February 2021, Volume 71, Issue 2

Research Articles

Clinical characteristics of recurrent tuberculosis patients from a Jakarta hospital-based survey

Authors: Wawaimuli Arozal  ( Department of Pharmacology and Therapeutics Faculty of Medicine Universitas Indonesia )
Diliana  ( Clinical Pharmacology Specialist Program, Faculty of Medicine Universitas Indonesia, Jakarta, Indonesia )
Gregorius Bhaskara Wikanendra  ( Department of Pharmacy, Sanata Dharma University, Jogyakarta, Indonesia )
Purwantyastuti  ( Department of Pharmacology and Therapeutics Faculty of Medicine Universitas Indonesia )
Adria Rusli  ( Infection Disease Hospital, Prof. Dr Sulianti Saroso, Jakarta, Indonesia )

Abstract

Objective: To analyse factors affecting the recurrence of TB in a tertiary hospital in Jakarta, Indonesia.

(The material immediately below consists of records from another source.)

Pathway: Degradation of aromatic compounds - Kluyveromyces lactis
KEGG pathway kla01220
Organism: Kluyveromyces lactis (Eukaryotes > Fungi > Ascomycetes > Saccharomycetes)
Class: Pathway map

Microorganisms are known to be capable of degrading diverse chemical substances including man-made chemicals in the environment that are mostly aromatic compounds. This diagram illustrates combination patterns of reaction modules for biodegradation of aromatic compounds, consisting of three main types of ring dihydroxylation modules, followed by meta- or ortho-cleavage modules, together with an optional preprocessing module for converting methyl group to carboxyl group on the aromatic ring.

Reactions
6-Hydroxyhexanoic acid => Adipate semialdehyde. 6-Hydroxyhexanoic acid + NADP+ <=> Adipate semialdehyde + NADPH + H+ (R05231, EC 1.1.1.2). Catalysed by alcohol dehydrogenase (NADP+): KLLA0_E19889g.
1-Hydroxymethylnaphthalene => 1-Naphthaldehyde. 1-Hydroxymethylnaphthalene + NAD+ <=> 1-Naphthaldehyde + NADH + H+ (R06917, EC 1.1.1.1). Catalysed by S-(hydroxymethyl)glutathione dehydrogenase / alcohol dehydrogenase: KLLA0_D12342g; alcohol dehydrogenase, propanol-preferring: KLLA0_B09064g, KLLA0_F13530g, KLLA0_F18260g, KLLA0_F21010g; alcohol dehydrogenase: KLLA0_C19382g.
(2-Naphthyl)methanol => 2-Naphthaldehyde. (2-Naphthyl)methanol + NAD+ <=> 2-Naphthaldehyde + NADH + H+ (R06927, EC 1.1.1.1). Catalysed by S-(hydroxymethyl)glutathione dehydrogenase / alcohol dehydrogenase: KLLA0_D12342g; alcohol dehydrogenase, propanol-preferring: KLLA0_B09064g, KLLA0_F13530g, KLLA0_F18260g, KLLA0_F21010g; alcohol dehydrogenase: KLLA0_C19382g.
# Pentose phosphate pathway - Elizabethkingia anophelis JM-87
KEGG pathway een00030
Organism: Elizabethkingia anophelis JM-87 (Prokaryotes > Bacteria > Bacteroidota > Elizabethkingia)
Class: Metabolism > Carbohydrate metabolism

Pentose phosphate pathway (Pentose phosphate cycle) (module M00004, complete in this genome):
1) beta-D-Glucose 6-phosphate => D-Glucono-1,5-lactone 6-phosphate. beta-D-Glucose 6-phosphate + NADP+ <=> D-Glucono-1,5-lactone 6-phosphate + NADPH + H+ (R02736, EC 1.1.1.363, 1.1.1.49). Catalysed by glucose-6-phosphate 1-dehydrogenase: BBD30_13375. Alternatively: beta-D-Glucose 6-phosphate + NAD+ <=> D-Glucono-1,5-lactone 6-phosphate + NADH + H+ (R10907, EC 1.1.1.363). Catalysed by glucose-6-phosphate 1-dehydrogenase: BBD30_13375.
2) D-Glucono-1,5-lactone 6-phosphate => 6-Phospho-D-gluconate. D-Glucono-1,5-lactone 6-phosphate + H2O <=> 6-Phospho-D-gluconate (R02035, EC 3.1.1.31). Catalysed by 6-phosphogluconolactonase: BBD30_13370; 6-phosphogluconolactonase: BBD30_02250, BBD30_13635.
3) 6-Phospho-D-gluconate => D-Ribulose 5-phosphate. 6-Phospho-D-gluconate + NADP+ <=> D-Ribulose 5-phosphate + CO2 + NADPH + H+ (R01528, EC 1.1.1.44). Catalysed by 6-phosphogluconate dehydrogenase: BBD30_13380. Alternatively: 6-Phospho-D-gluconate + NAD+ <=> D-Ribulose 5-phosphate + CO2 + NADH + H+ (R10221, EC 1.1.1.343). Catalysed by 6-phosphogluconate dehydrogenase: BBD30_13380.
4) D-Ribulose 5-phosphate <=> D-Xylulose 5-phosphate (R01529, EC 5.1.3.1). Catalysed by ribulose-phosphate 3-epimerase: BBD30_15515.
5) From the product of step 3: D-Ribulose 5-phosphate <=> D-Ribose 5-phosphate. D-Ribose 5-phosphate <=> D-Ribulose 5-phosphate (R01056, EC 5.3.1.6). Catalysed by ribose 5-phosphate isomerase B: BBD30_06705.
6) D-Ribose 5-phosphate + D-Xylulose 5-phosphate <=> Sedoheptulose 7-phosphate + D-Glyceraldehyde 3-phosphate. Sedoheptulose 7-phosphate + D-Glyceraldehyde 3-phosphate <=> D-Ribose 5-phosphate + D-Xylulose 5-phosphate (R01641, EC 2.2.1.1). Catalysed by transketolase: BBD30_10595, BBD30_10600.
7) Sedoheptulose 7-phosphate + D-Glyceraldehyde 3-phosphate <=> D-Erythrose 4-phosphate + D-Fructose 6-phosphate (R08575, EC 2.2.1.2). Catalysed by transaldolase: BBD30_15935.
8) D-Erythrose 4-phosphate + D-Xylulose 5-phosphate <=> D-Fructose 6-phosphate + D-Glyceraldehyde 3-phosphate. D-Fructose 6-phosphate + D-Glyceraldehyde 3-phosphate <=> D-Erythrose 4-phosphate + D-Xylulose 5-phosphate (R01067, EC 2.2.1.1). Catalysed by transketolase: BBD30_10595, BBD30_10600.
9) D-Fructose 6-phosphate <=> alpha-D-Glucose 6-phosphate. alpha-D-Glucose 6-phosphate <=> D-Fructose 6-phosphate (R13199, EC 5.3.1.9). Catalysed by glucose-6-phosphate isomerase: BBD30_07515.
10) alpha-D-Glucose 6-phosphate <=> beta-D-Glucose 6-phosphate (R02739, EC 5.3.1.9). Catalysed by glucose-6-phosphate isomerase: BBD30_07515.

Formaldehyde assimilation, ribulose monophosphate pathway (module M00345, partly present):
1) D-Ribulose 5-phosphate + Formaldehyde <=> D-arabino-Hex-3-ulose 6-phosphate. Reaction R05338. No gene of this genome is placed on this step.
2) D-arabino-Hex-3-ulose 6-phosphate <=> D-Fructose 6-phosphate. Reaction R05339. No gene of this genome is placed on this step.
3) D-Fructose 6-phosphate => D-Fructose 1,6-bisphosphate. ATP + D-Fructose 6-phosphate <=> ADP + D-Fructose 1,6-bisphosphate (R00756, EC 2.7.1.11). Catalysed by 6-phosphofructokinase 1: BBD30_03680.
4) D-Fructose 1,6-bisphosphate <=> D-Glyceraldehyde 3-phosphate. D-Fructose 1,6-bisphosphate <=> Glycerone phosphate + D-Glyceraldehyde 3-phosphate (R01068, EC 4.1.2.13). Catalysed by fructose-bisphosphate aldolase, class II: BBD30_07180.

Further reactions:
- 2-Dehydro-3-deoxy-6-phospho-D-gluconate <=> D-Glyceraldehyde 3-phosphate + Pyruvate (R05605, EC 4.1.2.14). Catalysed by 2-dehydro-3-deoxyphosphogluconate aldolase / (4S)-4-hydroxy-2-oxoglutarate aldolase: BBD30_05625.
- D-Ribose 5-phosphate <=> 5-Phospho-alpha-D-ribose 1-diphosphate. ATP + D-Ribose 5-phosphate <=> AMP + 5-Phospho-alpha-D-ribose 1-diphosphate (R01049, EC 2.7.6.1). Catalysed by ribose-phosphate pyrophosphokinase: BBD30_07210.
- 2-Dehydro-3-deoxy-D-gluconate => 2-Dehydro-3-deoxy-6-phospho-D-gluconate. ATP + 2-Dehydro-3-deoxy-D-gluconate <=> ADP + 2-Dehydro-3-deoxy-6-phospho-D-gluconate (R01541, EC 2.7.1.45). Catalysed by 2-dehydro-3-deoxygluconokinase: BBD30_05620.
- D-Fructose 1,6-bisphosphate => D-Fructose 6-phosphate. D-Fructose 1,6-bisphosphate + H2O <=> D-Fructose 6-phosphate + Orthophosphate (R00762, EC 3.1.3.11). Catalysed by fructose-1,6-bisphosphatase I: BBD30_11030.
- alpha-D-Glucose 6-phosphate <=> beta-D-Fructose 6-phosphate (R02740, EC 5.3.1.9). Catalysed by glucose-6-phosphate isomerase: BBD30_07515.
- D-Ribose <=> D-Ribose 5-phosphate. ATP + D-Ribose <=> ADP + D-Ribose 5-phosphate (R01051, EC 2.7.1.15). Catalysed by ribokinase: BBD30_09845.
- alpha-D-Ribose 1-phosphate <=> D-Ribose 5-phosphate (R01057, EC 5.4.2.2). Catalysed by phosphoglucomutase: BBD30_13685.
- beta-D-Glucose <=> D-Glucono-1,5-lactone. beta-D-Glucose + NAD+ <=> D-Glucono-1,5-lactone + NADH + H+ (R01520, EC 1.1.1.47). Catalysed by glucose 1-dehydrogenase: BBD30_08640.
- beta-D-Glucose <=> D-Glucono-1,5-lactone. beta-D-Glucose + NADP+ <=> D-Glucono-1,5-lactone + NADPH + H+ (R01521, EC 1.1.1.47). Catalysed by glucose 1-dehydrogenase: BBD30_08640.
- 2-Deoxy-D-ribose 5-phosphate <=> D-Glyceraldehyde 3-phosphate. 2-Deoxy-D-ribose 5-phosphate <=> D-Glyceraldehyde 3-phosphate + Acetaldehyde (R01066, EC 4.1.2.4). Catalysed by deoxyribose-phosphate aldolase: BBD30_03810.
- Deoxyribose <=> 2-Deoxy-D-ribose 5-phosphate. 2-Deoxy-D-ribose 5-phosphate + ADP <=> Deoxyribose + ATP (R02750, EC 2.7.1.15). Catalysed by ribokinase: BBD30_09845.

Modules complete in this genome:
- Pentose phosphate pathway (Pentose phosphate cycle) (M00004)
- PRPP biosynthesis, ribose-5P => PRPP (M00005)
- Pentose phosphate pathway, oxidative phase, glucose-6P => ribulose-5P (M00006)
- Pentose phosphate pathway, non-oxidative phase, fructose-6P => ribose-5P (M00007)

Methods: This is a hospital-based survey, located in Jakarta, in the period of January 2014 - December 2018. All patients with recurrent TB were included in the study, while the samples with successful treatment in the same period were chosen by consecutive sampling. Statistical analysis of clinical characteristics of both study groups was conducted.

Results: The medical records of 2322 TB patients who presented to Sulianti Saroso Hospital were analyzed retrospectively. Ninety-four cases of recurrent TB that met inclusion and exclusion criteria were included in the study. It was observed that factors affecting recurrence of TB were medication compliance (p = .007, odds ratio (OR) 0.38 [CI 95% 0.19-0.76]) and appearance of lung cavity lesions in the first thorax x-ray examination (p < .001, OR 0.08 [CI 95% 0.03-0.20]).

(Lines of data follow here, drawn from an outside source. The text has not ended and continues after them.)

One subsystem of AGORA2 Streptococcus parauberis NCFD 2020, a genome-scale metabolic model of Streptococcus parauberis NCFD 2020, version 2.01: 7 reactions and 10 genes.

- Acetoacetyl-CoA + Acetate <-> Acetoacetate + Acetyl-CoA in the cytosol. Acetyl-CoA:acetoacetyl-CoA transferase, reversible (EC 2.8.3.8), encoded by SPB_RS10210 and unknown gene.
- (R)-Acetoin + CoA + NAD+ <-> Acetaldehyde + Acetyl-CoA + H+ + NADH in the cytosol. acetoin dehydrogenase complex (EC 2.3.1.190), encoded by SPB_RS03955 and SPB_RS03950 and lpdA and SPB_RS03945.
- Acetate + Butanoyl-CoA <-> Acetyl-CoA + Butyrate in the cytosol. Acetyl-CoA:butyrate-CoA transferase, reversible (EC 2.8.3.8), encoded by unknown gene and SPB_RS10210.
- (S)-2-Acetolactate + H+ -> (R)-Acetoin + CO2 in the cytosol. acetolactate decarboxylase (EC 4.1.1.5), encoded by budA or budA.
- FAD + glutaryl-CoA(5-) + H+ -> crotonoyl-CoA(4-) + CO2 + FADH2 in the cytosol. glutaryl-CoA dehydrogenase (EC 1.3.8.6), encoded by SPB_RS10190.
- Acetoacetyl-CoA + H+ + NADPH -> (S)-3-hydroxybutanoyl-CoA(4-) + NADP+ in the cytosol. acetoacetyl-CoA reductase reversible, encoded by (SPB_RS10200 or SPB_RS10185 or SPB_RS10185) or (SPB_RS10200 or SPB_RS10185 or SPB_RS10185).
- H2O + NAD+ + Succinic semialdehyde <-> 2 H+ + NADH + Succinate in the cytosol. succinate-semialdehyde dehydrogenase (NAD), reversible (EC 1.2.1.16, 1.2.1.24), encoded by SPB_RS03760.

Genes: SPB_RS10210, budA, SPB_RS03955, SPB_RS03950, lpdA, SPB_RS03945, SPB_RS10190, SPB_RS10200, SPB_RS10185, SPB_RS03760

Subsystem: Butanoate metabolism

Conclusion: There was a relationship between recurrent TB and medication compliance and the appearance of lung cavity lesions in the first thorax x-ray examination.

Keywords: Tuberculosis, Recurrent TB, Clinical characteristics. (JPMA 71: S-58 [Suppl. 2]; 2021)

 

Introduction

 

Tuberculosis (TB) is the 9th most prevalent cause of death and one of the leading cause of mortality from singular infection, after HIV/AIDS.1 TB is caused by the bacteria Mycobacterium tuberculosis.1-4 This infection predominately occurs in the lungs, but can occur in other organs as well.3,5 TB can lead to various complications, including death, if not treated adequately. A study by the World Health Organization in 2017 reported that 1.6 million people expired annually due to TB who tested either negative or positive for HIV.6 Indonesia is ranked 3rd in TB prevalence with 8% of TB cases, below India and China.6 A survey conducted by the Indonesian Ministry of Health from 2013 to 2014 reported that the incidence of pulmonary TB in Indonesia was 403/100,000, while predicted prevalence was 660/100,000.7 By estimation, the Indonesian population in 2016 numbered around 250 million people, which indicates that there are an estimated 1 million new cases of TB each year and consequently, 100.000 new deaths. This data shows that Indonesia is facing an epidemic of pulmonary TB.7

In 2016, a regulation by the Indonesian Ministry of Health stated that TB is a public health issue that causes a lot of suffering, disability, and death and needs to be addressed.2 Indonesia aims to eliminate TB by 2035 and be free from TB by 2050.2 And yet, according to 2017 report, none of Indonesia's provinces has been able to achieve a case discovery rate above 70% and treatment success rate above 85%.8 The report did not state whether or not a TB patient considered as successfully treated was compliant to the use of anti-TB drugs. Therefore, there has been no actual report regarding recurring TB despite the high rate of recurrence. A study stated that data of recurring TB is between 47%-49%.8 The most recent data from the Indonesian Ministry of Health in 2017 shows that reported new cases of TB numbered 364,760 with 12,147 recurring cases, totalling 376,907 cases including positive mycobacterium tuberculosis (MTB), negative MTB, and extrapulmonary TB.3 Cases of recurring TB patients contribute towards the high incidence of TB.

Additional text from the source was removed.